#### WORK REQUEST
All lines in the records below with the word "MapMan" must be returned.

═══ MATERIAL FOR THIS TASK

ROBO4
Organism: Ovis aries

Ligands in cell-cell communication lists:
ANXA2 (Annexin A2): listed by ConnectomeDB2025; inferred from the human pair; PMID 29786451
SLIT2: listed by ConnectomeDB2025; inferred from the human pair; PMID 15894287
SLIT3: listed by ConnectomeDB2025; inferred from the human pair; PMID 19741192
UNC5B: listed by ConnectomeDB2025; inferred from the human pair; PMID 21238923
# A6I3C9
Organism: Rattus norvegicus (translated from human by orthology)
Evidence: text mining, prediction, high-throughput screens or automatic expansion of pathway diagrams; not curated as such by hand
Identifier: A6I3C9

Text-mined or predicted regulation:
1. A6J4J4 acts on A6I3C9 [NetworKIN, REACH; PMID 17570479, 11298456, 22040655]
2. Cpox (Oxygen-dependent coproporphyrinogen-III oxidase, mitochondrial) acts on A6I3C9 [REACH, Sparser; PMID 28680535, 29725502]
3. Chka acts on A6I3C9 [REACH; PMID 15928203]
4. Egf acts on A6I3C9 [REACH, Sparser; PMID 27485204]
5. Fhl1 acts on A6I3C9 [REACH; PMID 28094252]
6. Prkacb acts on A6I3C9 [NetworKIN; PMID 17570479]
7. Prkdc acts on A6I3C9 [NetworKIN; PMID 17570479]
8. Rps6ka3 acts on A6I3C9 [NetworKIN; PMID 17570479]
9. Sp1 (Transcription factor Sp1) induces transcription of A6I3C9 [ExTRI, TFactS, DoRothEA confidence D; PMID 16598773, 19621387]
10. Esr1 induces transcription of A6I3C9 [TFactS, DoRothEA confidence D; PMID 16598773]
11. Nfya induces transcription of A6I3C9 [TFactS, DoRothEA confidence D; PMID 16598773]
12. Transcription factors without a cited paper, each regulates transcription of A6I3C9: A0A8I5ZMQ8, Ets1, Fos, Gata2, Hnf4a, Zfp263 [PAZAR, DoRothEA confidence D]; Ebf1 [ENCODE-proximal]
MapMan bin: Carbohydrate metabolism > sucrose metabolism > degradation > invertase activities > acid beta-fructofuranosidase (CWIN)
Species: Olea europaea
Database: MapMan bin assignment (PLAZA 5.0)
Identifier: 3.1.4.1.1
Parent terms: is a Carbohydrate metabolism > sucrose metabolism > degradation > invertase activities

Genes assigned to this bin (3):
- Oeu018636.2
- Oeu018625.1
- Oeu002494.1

══════

#### YOUR SOLUTION
MapMan bin: Carbohydrate metabolism > sucrose metabolism > degradation > invertase activities > acid beta-fructofuranosidase (CWIN)
Database: MapMan bin assignment (PLAZA 5.0)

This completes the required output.